嫌な夢を見た。銀色の細い時計で時間を見る。楽しみだったドラマが始まってしまう。

嫌な夢を見た。酷い夕立だからフレンドリィショップで雨宿りをしていたのだが、どうにも暫く止みそうにない。ドラマが始まってしまう。

嫌な夢を見た。僕は強い衝撃のあと、…、……。














(嫌な夢だった。)


そう心の中で吐き捨て、重い足を引き摺るように前に運ぶ。今日も何時も通りだ。
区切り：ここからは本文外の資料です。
A KEGG organism pathway
Organism: Fructilactobacillus sanfranciscensis (Prokaryotes > Bacteria > Bacilli > Fructilactobacillus)

Reactions
* Glycine => L-Serine. 5,10-Methylenetetrahydrofolate + Glycine + H2O <=> Tetrahydrofolate + L-Serine (R00945, EC 2.1.2.1). Catalysed by glycine hydroxymethyltransferase: glyA (LSA_09480).
* 2-Phospho-D-glycerate <=> Phosphoenolpyruvate. 2-Phospho-D-glycerate <=> Phosphoenolpyruvate + H2O (R00658, EC 4.2.1.11). Catalysed by enolase 1/2/3: eno (LSA_05300).
* Acetate <=> Acetyl phosphate. ATP + Acetate <=> ADP + Acetyl phosphate (R00315, EC 2.7.2.1). Catalysed by acetate kinase: ackA (LSA_08790).
* Acetyl phosphate <=> Acetyl-CoA. Acetyl-CoA + Orthophosphate <=> CoA + Acetyl phosphate (R00230, EC 2.3.1.8). Catalysed by phosphate acetyltransferase: pta (LSA_05370).
* D-Ribulose 5-phosphate + Formaldehyde <=> D-arabino-Hex-3-ulose 6-phosphate (R05338, EC 4.1.2.43). Catalysed by 3-hexulose-6-phosphate synthase: LSA_03490.
* L-Serine => 5,10-Methylenetetrahydromethanopterin. L-Serine + 5,6,7,8-Tetrahydromethanopterin <=> 5,10-Methylenetetrahydromethanopterin + Glycine + H2O (R09099, EC 2.1.2.1). Catalysed by glycine hydroxymethyltransferase: glyA.
* 2-Phospho-D-glycerate <=> 3-Phospho-D-glycerate (R01518, EC 5.4.2.11). Catalysed by 2,3-bisphosphoglycerate-dependent phosphoglycerate mutase: gpmA1 (LSA_04440), gpmA2 (LSA_03840).

Name of this pathway: Methane metabolism - Fructilactobacillus sanfranciscensis
KEGG pathway lsn00680
Class: Metabolism > Energy metabolism
Organism: Homo sapiens
Modification: phosphorylation
Evidence: text mining, prediction, high-throughput screens or automatic expansion of pathway diagrams; not curated as such by hand; the effect may be indirect

Proteins and sites reported downstream:
- STAT1: Tyr701 [Reactome]
- STAT3: Tyr705 [Reactome]

Upstream protein: CEP43
Protein name: Centrosomal protein 43
A KEGG organism pathway
Organism: Catellatospora sp. IY07-71 (Prokaryotes > Bacteria > Actinomycetota > Catellatospora)

## Genes
* CS0771_42410: hypothetical protein [K02342; EC 2.7.7.7]
* dnaQ (CS0771_74410): DNA polymerase III subunit epsilon [K02342; EC 2.7.7.7]
* dnaE1 (CS0771_73450): DNA-directed DNA polymerase [K02337; EC 2.7.7.7]
* dnaX (CS0771_11250): DNA polymerase III subunit gamma and tau [K02343; EC 2.7.7.7]
* holB (CS0771_16790): DNA polymerase III subunit delta' [K02341; EC 2.7.7.7]
* holA (CS0771_00560): hypothetical protein [K02340; EC 2.7.7.7]
* dnaN_1 (CS0771_12980): DNA polymerase III subunit beta [K02338; EC 2.7.7.7]
* dnaN_2 (CS0771_35490): DNA polymerase III subunit beta [K02338; EC 2.7.7.7]
* dnaB (CS0771_13450): replicative DNA helicase [K02314; EC 5.6.2.3]
* CS0771_44700: hypothetical protein [K02316; EC 2.7.7.101]
* dnaG (CS0771_76820): DNA primase [K02316; EC 2.7.7.101]
* CS0771_01580: hypothetical protein [K03111]
* ssb (CS0771_13400): single-stranded DNA-binding protein [K03111]
* rnhA (CS0771_38320): ribonuclease H [K03469; EC 3.1.26.4]
* CS0771_22800: bifunctional RNase H/acid phosphatase [K22316; EC 3.1.26.4, 3.1.3.73]
* CS0771_23640: hypothetical protein [K03470; EC 3.1.26.4]
* CS0771_72580: DNA polymerase I [K02335; EC 2.7.7.7]
* ligA (CS0771_22420): DNA ligase [K01972; EC 6.5.1.2]

This pathway is DNA replication - Catellatospora sp. IY07-71.
KEGG pathway cati03030
Class: Genetic Information Processing > Replication and repair
# Sulfur metabolism - Microbulbifer agarilyticus
KEGG pathway maga00920
Organism: Microbulbifer agarilyticus (Prokaryotes > Bacteria > other Gammaproteobacteria > Microbulbifer)
Only part of this genome's gene assignments is listed here.
Class: Metabolism > Energy metabolism

## Cysteine biosynthesis, serine => cysteine (module M00021, complete in this genome)
Step 1: L-Serine => O-Acetyl-L-serine. L-Serine + Acetyl-CoA <=> O-Acetyl-L-serine + CoA (R00586, EC 2.3.1.30). Catalysed by serine O-acetyltransferase: Mag101_13595, Mag101_16280.
Step 2: O-Acetyl-L-serine + Hydrogen sulfide => L-Cysteine. O-Acetyl-L-serine + Hydrogen sulfide <=> L-Cysteine + Acetate (R00897, EC 2.5.1.47). Catalysed by cysteine synthase: Mag101_16750.

## Assimilatory sulfate reduction, sulfate => H2S (module M00176, partly present)
Step 1: Sulfate <=> Adenylyl sulfate. ATP + Sulfate <=> Diphosphate + Adenylyl sulfate (R00529, EC 2.7.7.4). Catalysed by sulfate adenylyltransferase: Mag101_13415.
Step 2: Adenylyl sulfate => 3'-Phosphoadenylyl sulfate. ATP + Adenylyl sulfate <=> ADP + 3'-Phosphoadenylyl sulfate (R00509, EC 2.7.1.25). Catalysed by adenylylsulfate kinase: Mag101_07485.
Step 3: 3'-Phosphoadenylyl sulfate => Sulfite. Thioredoxin + 3'-Phosphoadenylyl sulfate <=> Thioredoxin disulfide + Sulfite + Adenosine 3',5'-bisphosphate (R02021, EC 1.8.4.8). Catalysed by phosphoadenosine phosphosulfate reductase: Mag101_13300.
Step 4: Sulfite <=> Hydrogen sulfide. Hydrogen sulfide + 3 NADP+ + 3 H2O <=> Sulfite + 3 NADPH + 3 H+ (R00858, EC 1.8.1.2). Catalysed by sulfite reductase (NADPH) hemoprotein beta-component: Mag101_09150.

## Further reactions
- 3-(Methylthio)propanoyl-CoA => 3-(Methylthio)acryloyl-CoA. 3-(Methylthio)propanoyl-CoA + Acceptor <=> 3-(Methylthio)acryloyl-CoA + Reduced acceptor (R11130, EC 1.3.99.41). Catalysed by 3-(methylsulfanyl)propanoyl-CoA dehydrogenase: Mag101_01725, Mag101_06735.
- 3'-Phosphoadenylyl sulfate => Adenylyl sulfate. 3'-Phosphoadenylyl sulfate + H2O <=> Adenylyl sulfate + Orthophosphate (R00508, EC 3.1.3.7). Catalysed by 3'(2'), 5'-bisphosphate nucleotidase: Mag101_16745.
- Thiosulfate => Sulfite. Thiosulfate + Cyanide ion <=> Sulfite + Thiocyanate (R01931, EC 2.8.1.1). Catalysed by thiosulfate/3-mercaptopyruvate sulfurtransferase: Mag101_01420, Mag101_09225.
- L-Homoserine => O-Succinyl-L-homoserine. Succinyl-CoA + L-Homoserine <=> CoA + O-Succinyl-L-homoserine (R01777, EC 2.3.1.46). Catalysed by homoserine O-acetyltransferase/O-succinyltransferase: Mag101_01140.

## Modules complete in this genome
- Cysteine biosynthesis, serine => cysteine (M00021)
One subsystem of Gut microbiome atlas model msp_0024, a genome-scale metabolic model of Hungatella effluvii (metagenomic species pangenome msp_0024): 33 reactions.
The model file names no subsystems; reactions are grouped by the subsystem or pathway that their identifiers have in BiGG, VMH, KEGG or MetaCyc.

- Acetyl-CoA + L-Serine -> CoA + O-Acetyl-L-serine in the cytosol. serine O-acetyltransferase (EC 2.3.1.30), no gene assigned.
- H2S + O-Acetyl-L-serine -> Acetate + H+ + L-Cysteine in the cytosol. O3-Acetyl-L-serine acetate-lyase (adding hydrogen sulfide) (EC 2.5.1.47, 2.5.1.65, 4.2.99.8), no gene assigned.
- L-Cysteine + O-Acetyl-L-homoserine <-> Acetate + Cystathionine in the cytosol. O-Acetyl-L-homoserine succinate-lyase (adding cysteine) (EC 2.5.1.49, 4.2.99.9), no gene assigned.
- H2O + L-Cysteine -> NH3 + Pyruvate + H2S in the cytosol. L-Cysteine L-homocysteine-lyase (deaminating) (EC 4.1.99.1, 4.4.1.1, 4.4.1.8), no gene assigned.
- H2O + L-Cystine <-> NH3 + Pyruvate + Thiocysteine in the cytosol. L-Cystine Lysteine-lyase (deaminating) (EC 4.4.1.1, 4.4.1.8), no gene assigned.
- H2S + O-Acetyl-L-homoserine -> Acetate + H+ + Homocysteine in the cytosol. O-Acetyl-L-homoserine acetate-lyase (adding methanethiol) (EC 2.5.1.49, 4.2.99.8, 4.2.99.10), no gene assigned.
- Adenosine + Homocysteine -> H2O + S-Adenosyl-homocysteine in the cytosol. S-Adenosyl-L-homocysteine hydrolase (EC 3.3.1.1), no gene assigned.
- H2O + S-Adenosyl-homocysteine <-> Adenine + S-Ribosylhomocysteine in the cytosol. S-Adenosyl-L-homocysteine homocysteinylribohydrolase (EC 3.2.2.9), no gene assigned.
- H2O + 5-Methylthioadenosine <-> Adenine + 5-Methylthio-D-ribose in the cytosol. Methylthioadenosine methylthioribohydrolase (EC 3.2.2.16, 3.2.2.9), no gene assigned.
- ATP + 5-Methylthio-D-ribose -> ADP + methylthioribose-1-phosphate in the cytosol. ATP:S5-methyl-5-thio-D-ribose 1-phosphotransferase (EC 2.7.1.100), no gene assigned.
- methylthioribose-1-phosphate <-> methylthioribulose-1-phosphate in the cytosol. 5-Methylthio-5-deoxy-D-ribose-1-phosphate ketol-isomerase (EC 5.3.1.23), no gene assigned.
- methylthioribulose-1-phosphate -> H2O + 2,3-diketo5-methylthio-1-phosphopentane in the cytosol. S-Methyl-5-thio-D-ribulose-1-phosphate hydro-lyase (EC 4.2.1.109), no gene assigned.
- 5-Methyltetrahydrofolate + Homocysteine -> L-Methionine + Tetrahydrofolate in the cytosol. 5-Methyltetrahydrofolate:L-homocysteine S-methyltransferase (EC 2.1.1.13, 2.1.1.14), no gene assigned.
- H2O + ATP + L-Methionine <-> Phosphate + PPi + S-Adenosyl-L-methionine in the cytosol. ATP:L-methione S-adenosyltransferase (EC 2.5.1.6), no gene assigned.
- S-Adenosyl-L-methionine + H+ -> CO2 + S-Adenosylmethioninamine in the cytosol. S-Adenosyl-L-methionine carboxy-lyase (EC 4.1.1.50), no gene assigned.
- Putrescine + S-Adenosylmethioninamine -> H+ + 5-Methylthioadenosine + Spermidine in the cytosol. S-Adenosylmethioninamine:putrescine 3-aminopropyltransferase (EC 2.5.1.16), no gene assigned.
- S-Adenosyl-L-methionine + DNA cytosine -> S-Adenosyl-homocysteine + H+ + DNA 5-methylcytosine in the cytosol. S-Adenosyl-L-methionine:DNA (cytosine-5-)-methyltransferase (EC 2.1.1.37), no gene assigned.
- H2O + L-Methionine <-> NH3 + 2-Oxobutyrate + MTTL in the cytosol. L-Methionine methanethiol-lyase (deaminating) (EC 4.4.1.11), no gene assigned.
- 5-Methyltetrahydropteroyltri-L-glutamate + Homocysteine -> L-Methionine + Tetrahydropteroyltri-L-glutamate in the cytosol. 5-Methyltetrahydropteroyltri-L-glutamate:L-homocysteine (EC 2.1.1.14), no gene assigned.
- H2S + O-Succinyl-L-homoserine -> Succinate + H+ + Homocysteine in the cytosol. O-Succinyl-L-homoserine succinate-lyase (adding cysteine) (EC 2.5.1.48, 4.2.99.9, 2.5.1.-), no gene assigned.
- 2-Oxoglutarate + L-Cysteine <-> L-Glutamate + Mercaptopyruvate in the cytosol. L-Cysteine:2-oxoglutarate aminotransferase (EC 2.6.1.3, 2.6.1.1), no gene assigned.
- 2-Oxoglutarate + L-Cysteate <-> L-Glutamate + 3-Sulfopyruvate in the cytosol. L-Cysteate:2-oxoglutarate aminotransferase (EC 2.6.1.1), no gene assigned.
- L-Glutamate + 3-Sulfinopyruvate -> 2-Oxoglutarate + 3-Sulfinoalanine in the cytosol. 3-Sulfino-L-alanine:2-oxoglutarate aminotransferase (EC 2.6.1.1), no gene assigned.
- NADH + H+ + 3-Sulfopyruvate -> NAD + (S)-3-Sulfolactate in the cytosol. (R)-2-Hydroxyacid:NAD+ oxidoreductase (EC 1.1.1.272), no gene assigned.
- NADH + H+ + Mercaptopyruvate -> NAD + 3-Mercaptolactate in the cytosol. 3-Mercaptolactate:NAD+ oxidoreductase (EC 1.1.1.27), no gene assigned.
- Sulfite + Mercaptopyruvate -> Pyruvate + H+ + H2S2O3 in the cytosol. 3-Mercaptopyruvate:cyanide sulfurtransferase (EC 2.8.1.2), no gene assigned.
- H2S2O3 + O-Acetyl-L-homoserine + trdrd -> Acetate + Sulfite + Homocysteine + trdox in the cytosol. O-Acetyl-L-homoserine acetate-lyase (adding methanethiol) (EC 2.5.1.49), no gene assigned.
- L-Serine <-> H2O + Dehydroalanine in the cytosol. L-Serine hydro-lyase (deaminating) (EC 4.3.1.17), no gene assigned.
- Acetyl-CoA + L-Homoserine -> CoA + O-Acetyl-L-homoserine in the cytosol. Acetyl-CoA:L-homoserine O-acetyltransferase (EC 2.3.1.31), no gene assigned.
- Succinyl-CoA + L-Homoserine -> CoA + O-Succinyl-L-homoserine in the cytosol. Succinyl-CoA:L-homoserine O-succinyltransferase (EC 2.3.1.46), no gene assigned.
- H2O + O-Succinyl-L-homoserine -> NH3 + Succinate + H+ + 2-Oxobutyrate in the cytosol. O-Succinyl-L-homoserine succinate-lyase (adding cysteine) (EC 2.5.1.48, 4.2.99.9), no gene assigned.
- H2O + D-Cysteine -> NH3 + Pyruvate + H2S in the cytosol. D-Cysteine sulfide-lyase (deaminating) (EC 4.4.1.15), no gene assigned.
- H2O + L-Cysteate -> NH3 + Pyruvate + Sulfite in the cytosol. L-cysteate bisulfite-lyase (deaminating) (EC 4.4.1.25), no gene assigned.

Subsystem: Cysteine and methionine metabolism
A KEGG organism pathway
Organism: Sinorhizobium terangae (Prokaryotes > Bacteria > Alphaproteobacteria > Sinorhizobium)

Reactions
  Geranylgeranyl diphosphate => Prephytoene diphosphate. 2 Geranylgeranyl diphosphate <=> Diphosphate + Prephytoene diphosphate (R02065, EC 2.5.1.32). Catalysed by 15-cis-phytoene synthase: QA637_05910.
  Prephytoene diphosphate => 15-cis-Phytoene. Prephytoene diphosphate <=> Diphosphate + 15-cis-Phytoene (R04218, EC 2.5.1.32). Catalysed by 15-cis-phytoene synthase: QA637_05910.
  Prephytoene diphosphate => 15-cis-Phytoene. Prephytoene diphosphate <=> all-trans-Phytoene + Diphosphate (R07270, EC 2.5.1.32). Catalysed by 15-cis-phytoene synthase: QA637_05910.

Name of this pathway: Carotenoid biosynthesis - Sinorhizobium terangae
KEGG pathway steg00906
Class: Metabolism > Metabolism of terpenoids and polyketides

嫌な夢だって、かなりの頻度で見るのだから。

ただ、その夢が時折誰かの現実であるということを考えると、胃の中の物が飛び出してしまうことがあるのだが。…まあ、それも何時も通りと言ってもいい程の頻度ではあるのだけど。

そんなことを思いながら歩いていると、頭上でこつりと小さな音がした。それから直ぐ、僕の足元に見慣れないものが転がる。


「…?」


ゴミではないようだから、落とし物だろうか。落ちてきた方を見上げると、一軒の家。窓が開いている。きっとあそこから落ちたに違いない。


「あの…。」


窓の中に聞こえる程度の声で呼び掛けた。しばらく待つも、反応は、無い。どうやら医療器具のようだし、何より無視も出来ないので届けることにする。

軽い足取りを装ってみるけれど、指が震えた。顔を上げて歩いている、それも怖かったけれど、早朝だしゴースも居てくれるのでそうでもない。それよりも扉と一緒に目を見開かれるのが怖い。鬼の子め、なんて言われたらどうしようか。

まだ見ぬ誰かの反応に心臓を掴まれながら、歩く。


「ねえねえ。」


降ってきた言葉が、僕の心臓を跳ねさせた。